[Sca-cooks] fwd: [MR] BBC: Richard III's Diet and Drinking
JIMCHEVAL at aol.com
JIMCHEVAL at aol.com
Mon Aug 18 21:15:13 PDT 2014
It's important to realize that hops were long used as flavoring for both
beer and mead, making references to them in rents ambivalent. The one
reference to their specifically being used to make beer is in Adalhard's statutes
for Corbie (the 822 reference), where the porter is given a tenth of the
hops to make his own beer:
"De humlone quoque , postquam ad monasterium venerit , décima ei portio de
singulis servidis per singulos menses detur. Si vero hoc ei non sufficit,
ipse vel comparando, vel quolibet alio modo, sibi adquirat unde ad cervisas
suas faciendas sufficienter habeat."
_http://books.google.com/books?id=cj8_AAAAcAAJ&dq=%22de%20humlone%22&pg=PA33
4#v=onepage&q&f=false_
(http://books.google.com/books?id=cj8_AAAAcAAJ&dq="de%20humlone"&pg=PA334#v=onepage&q&f=false)

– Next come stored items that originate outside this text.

[Reaction sequence 1]
Step 1: 5-Phospho-alpha-D-ribose 1-diphosphate + L-Glutamine => 5-Phosphoribosylamine. 5-Phosphoribosylamine + Diphosphate + L-Glutamate <=> L-Glutamine + 5-Phospho-alpha-D-ribose 1-diphosphate + H2O (R01072, EC 2.4.2.14). Catalysed by amidophosphoribosyltransferase: purF (AvCA_34150).
Step 2: 5-Phosphoribosylamine => 5'-Phosphoribosylglycinamide. ATP + 5-Phosphoribosylamine + Glycine <=> ADP + Orthophosphate + 5'-Phosphoribosylglycinamide (R04144, EC 6.3.4.13). Catalysed by phosphoribosylamine---glycine ligase: purD (AvCA_06880).
Step 3: 5'-Phosphoribosylglycinamide => 5'-Phosphoribosyl-N-formylglycinamide. 10-Formyltetrahydrofolate + 5'-Phosphoribosylglycinamide <=> Tetrahydrofolate + 5'-Phosphoribosyl-N-formylglycinamide (R04325, EC 2.1.2.2). Catalysed by phosphoribosylglycinamide formyltransferase 1: purN (AvCA_36900). Alternatively: Formate + ATP + 5'-Phosphoribosylglycinamide <=> ADP + Orthophosphate + 5'-Phosphoribosyl-N-formylglycinamide (R06974, EC 6.3.1.21). Catalysed by phosphoribosylglycinamide formyltransferase 2: purT (AvCA_39610).
Step 4: 5'-Phosphoribosyl-N-formylglycinamide => 2-(Formamido)-N1-(5'-phosphoribosyl)acetamidine. ATP + 5'-Phosphoribosyl-N-formylglycinamide + L-Glutamine + H2O <=> ADP + Orthophosphate + 2-(Formamido)-N1-(5'-phosphoribosyl)acetamidine + L-Glutamate (R04463, EC 6.3.5.3). Catalysed by phosphoribosylformylglycinamidine synthase: purL (AvCA_39660).
Step 5: 2-(Formamido)-N1-(5'-phosphoribosyl)acetamidine => Aminoimidazole ribotide. ATP + 2-(Formamido)-N1-(5'-phosphoribosyl)acetamidine <=> ADP + Orthophosphate + Aminoimidazole ribotide (R04208, EC 6.3.3.1). Catalysed by phosphoribosylformylglycinamidine cyclo-ligase: purM (AvCA_36890).
Step 6: Aminoimidazole ribotide => 5-Carboxyamino-1-(5-phospho-D-ribosyl)imidazole. ATP + Aminoimidazole ribotide + HCO3- <=> ADP + Orthophosphate + 5-Carboxyamino-1-(5-phospho-D-ribosyl)imidazole (R07404, EC 6.3.4.18). Catalysed by 5-(carboxyamino)imidazole ribonucleotide synthase: purK (AvCA_01200).
Step 7: 5-Carboxyamino-1-(5-phospho-D-ribosyl)imidazole <=> 1-(5-Phospho-D-ribosyl)-5-amino-4-imidazolecarboxylate (R07405, EC 5.4.99.18). Catalysed by 5-(carboxyamino)imidazole ribonucleotide mutase: purE (AvCA_01190).
Step 8: 1-(5-Phospho-D-ribosyl)-5-amino-4-imidazolecarboxylate <=> 1-(5'-Phosphoribosyl)-5-amino-4-(N-succinocarboxamide)-imidazole. ATP + 1-(5-Phospho-D-ribosyl)-5-amino-4-imidazolecarboxylate + L-Aspartate <=> ADP + Orthophosphate + 1-(5'-Phosphoribosyl)-5-amino-4-(N-succinocarboxamide)-imidazole (R04591, EC 6.3.2.6). Catalysed by phosphoribosylaminoimidazole-succinocarboxamide synthase: purC (AvCA_35320).
Step 9: 1-(5'-Phosphoribosyl)-5-amino-4-(N-succinocarboxamide)-imidazole <=> 1-(5'-Phosphoribosyl)-5-amino-4-imidazolecarboxamide. 1-(5'-Phosphoribosyl)-5-amino-4-(N-succinocarboxamide)-imidazole <=> Fumarate + 1-(5'-Phosphoribosyl)-5-amino-4-imidazolecarboxamide (R04559, EC 4.3.2.2). Catalysed by adenylosuccinate lyase: purB (AvCA_28380).
Step 10: 1-(5'-Phosphoribosyl)-5-amino-4-imidazolecarboxamide => 1-(5'-Phosphoribosyl)-5-formamido-4-imidazolecarboxamide. 10-Formyltetrahydrofolate + 1-(5'-Phosphoribosyl)-5-amino-4-imidazolecarboxamide <=> Tetrahydrofolate + 1-(5'-Phosphoribosyl)-5-formamido-4-imidazolecarboxamide (R04560, EC 2.1.2.3). Catalysed by phosphoribosylaminoimidazolecarboxamide formyltransferase / IMP cyclohydrolase: purH (AvCA_06890).
Step 11: 1-(5'-Phosphoribosyl)-5-formamido-4-imidazolecarboxamide <=> IMP. IMP + H2O <=> 1-(5'-Phosphoribosyl)-5-formamido-4-imidazolecarboxamide (R01127, EC 3.5.4.10). Catalysed by phosphoribosylaminoimidazolecarboxamide formyltransferase / IMP cyclohydrolase: purH.

[Reaction sequence 2]
Step 1: AMP => IMP. Reaction R00181. No gene of this genome is placed on this step.
Step 2: IMP => Inosine. IMP + H2O <=> Inosine + Orthophosphate (R01126, EC 3.1.3.5, 3.1.3.-). Catalysed by 5'-nucleotidase: AvCA_00130; 5'/3'-nucleotidase: surE (AvCA_38710); GMP/IMP 5'-nucleotidase: AvCA_05480.
Step 3: From the substrate of step 1: AMP => Adenosine. AMP + H2O <=> Adenosine + Orthophosphate (R00183, EC 3.1.3.5). Catalysed by 5'-nucleotidase: AvCA_00130; 5'/3'-nucleotidase: surE.
Step 4: Adenosine => Inosine. Adenosine + H2O <=> Inosine + Ammonia (R01560, EC 3.5.4.4). Catalysed by purine-nucleoside/S-methyl-5'-thioadenosine phosphorylase / adenosine deaminase: AvCA_11950.
Step 5: Inosine <=> Hypoxanthine. Inosine + Orthophosphate <=> Hypoxanthine + alpha-D-Ribose 1-phosphate (R01863, EC 2.4.2.1). Catalysed by purine-nucleoside/S-methyl-5'-thioadenosine phosphorylase / adenosine deaminase: AvCA_11950; purine/pyrimidine-nucleoside phosphorylase: AvCA_29860.
Step 6: Hypoxanthine => Xanthine. Hypoxanthine + NAD+ + H2O <=> Xanthine + NADH + H+ (R01768, EC 1.17.1.4). Catalysed by xanthine dehydrogenase small subunit: xdhA (AvCA_22290); xanthine dehydrogenase large subunit: xdhB (AvCA_22280).
Step 7: Xanthine => Urate. Xanthine + NAD+ + H2O <=> Urate + NADH + H+ (R02103, EC 1.17.1.4). Catalysed by xanthine dehydrogenase small subunit: xdhA; xanthine dehydrogenase large subunit: xdhB.

[Reaction sequence 3]
Step 1: IMP => Xanthosine 5'-phosphate. IMP + NAD+ + H2O <=> Xanthosine 5'-phosphate + NADH + H+ (R01130, EC 1.1.1.205). Catalysed by IMP dehydrogenase: AvCA_39730.
Step 2: Xanthosine 5'-phosphate => GMP. ATP + Xanthosine 5'-phosphate + Ammonia <=> AMP + Diphosphate + GMP (R01230, EC 6.3.5.2). Catalysed by GMP synthase (glutamine-hydrolysing): AvCA_33160, guaA (AvCA_39720). Alternatively: ATP + Xanthosine 5'-phosphate + L-Glutamine + H2O <=> AMP + Diphosphate + GMP + L-Glutamate (R01231, EC 6.3.5.2). Catalysed by GMP synthase (glutamine-hydrolysing): AvCA_33160, guaA.
Step 3: GMP <=> GDP. ATP + GMP <=> ADP + GDP (R00332, EC 2.7.4.8). Catalysed by guanylate kinase: gmk (AvCA_02830).
Step 4: GDP <=> GTP. ATP + GDP <=> ADP + GTP (R00330, EC 2.7.4.6). Catalysed by nucleoside-diphosphate kinase: ndk (AvCA_40330).

[Reaction sequence 4]
Step 1: IMP => N6-(1,2-Dicarboxyethyl)-AMP. GTP + IMP + L-Aspartate <=> GDP + Orthophosphate + N6-(1,2-Dicarboxyethyl)-AMP (R01135, EC 6.3.4.4). Catalysed by adenylosuccinate synthase: purA (AvCA_07600).
Step 2: N6-(1,2-Dicarboxyethyl)-AMP => AMP. N6-(1,2-Dicarboxyethyl)-AMP <=> Fumarate + AMP (R01083, EC 4.3.2.2). Catalysed by adenylosuccinate lyase: purB.
Step 3: AMP <=> ADP. ATP + AMP <=> 2 ADP (R00127, EC 2.7.4.3). Catalysed by adenylate kinase: adk (AvCA_39280).
Step 4: ADP <=> ATP. ATP + NDP <=> ADP + Nucleoside triphosphate (R00331, EC 2.7.4.6). Catalysed by nucleoside-diphosphate kinase: ndk.

[Reaction sequence 5]
Step 1: ADP => dADP. dADP + Thioredoxin disulfide + H2O <=> Thioredoxin + ADP (R02017, EC 1.17.4.1). Catalysed by ribonucleoside-diphosphate reductase alpha chain: AvCA_00810, nrdA (AvCA_33290); ribonucleoside-diphosphate reductase beta chain: nrdB (AvCA_33300).
Step 2: dADP <=> dATP. ATP + dADP <=> ADP + dATP (R01137, EC 2.7.4.6). Catalysed by nucleoside-diphosphate kinase: ndk.
Step 3: New starting compound: GDP => dGDP. dGDP + Thioredoxin disulfide + H2O <=> GDP + Thioredoxin (R02019, EC 1.17.4.1). Catalysed by ribonucleoside-diphosphate reductase alpha chain: AvCA_00810, nrdA; ribonucleoside-diphosphate reductase beta chain: nrdB.
Step 4: dGDP <=> dGTP. ATP + dGDP <=> ADP + dGTP (R01857, EC 2.7.4.6). Catalysed by nucleoside-diphosphate kinase: ndk.
Step 5: New starting compound: CDP => dCDP. dCDP + Thioredoxin disulfide + H2O <=> Thioredoxin + CDP (R02024, EC 1.17.4.1). Catalysed by ribonucleoside-diphosphate reductase alpha chain: AvCA_00810, nrdA; ribonucleoside-diphosphate reductase beta chain: nrdB.
Step 6: dCDP => dCTP. ATP + dCDP <=> ADP + dCTP (R02326, EC 2.7.4.6). Catalysed by nucleoside-diphosphate kinase: ndk.
Step 7: New starting compound: UDP => dUDP. dUDP + Thioredoxin disulfide + H2O <=> Thioredoxin + UDP (R02018, EC 1.17.4.1). Catalysed by ribonucleoside-diphosphate reductase alpha chain: AvCA_00810, nrdA; ribonucleoside-diphosphate reductase beta chain: nrdB.
Step 8: dUDP => dUTP. ATP + dUDP <=> ADP + dUTP (R02331, EC 2.7.4.6). Catalysed by nucleoside-diphosphate kinase: ndk.

[Reaction sequence 6]
Step 1: GMP => Guanosine. GMP + H2O <=> Guanosine + Orthophosphate (R01227, EC 3.1.3.5, 3.1.3.-). Catalysed by 5'-nucleotidase: AvCA_00130; 5'/3'-nucleotidase: surE; GMP/IMP 5'-nucleotidase: AvCA_05480.
Step 2: Guanosine <=> Guanine. Guanosine + Orthophosphate <=> Guanine + alpha-D-Ribose 1-phosphate (R02147, EC 2.4.2.1). Catalysed by purine-nucleoside/S-methyl-5'-thioadenosine phosphorylase / adenosine deaminase: AvCA_11950; purine/pyrimidine-nucleoside phosphorylase: AvCA_29860.
Step 3: Guanine => Xanthine. Guanine + H2O <=> Xanthine + Ammonia (R01676, EC 3.5.4.3). Catalysed by guanine deaminase: AvCA_22260.
Step 4: Xanthine => Urate. Reaction R02103 (xdhA, xdhB), as in step 7 of reaction sequence 2.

Otherwise, "hopped ale" was already being very officially made in Belgium
in 1364:
"In 1364 the bishop of Liege and Utrecht acknowledged that over the
previous thirty to fifty years a new way of making beer had become known which
used an herb called hops"
http://leslefts.blogspot.com/2014/02/a-fourteenth-century-dietetic-belgian.h
tml
Jim Chevallier
www.chezjim.com
French cities of the Dark Ages
http://leslefts.blogspot.com/2014/08/french-cities-of-dark-ages.html
In a message dated 8/18/2014 8:38:24 P.M. Pacific Daylight Time,
t.d.decker at att.net writes:
Hopping, which may be dated to 822 (and possibly earlier) in Carolingian
France (there is some disagreement between sources as to the first
reference
to hops in brewing), doesn't appear to be common practice until the 13th
or
14th Century in Central Europe.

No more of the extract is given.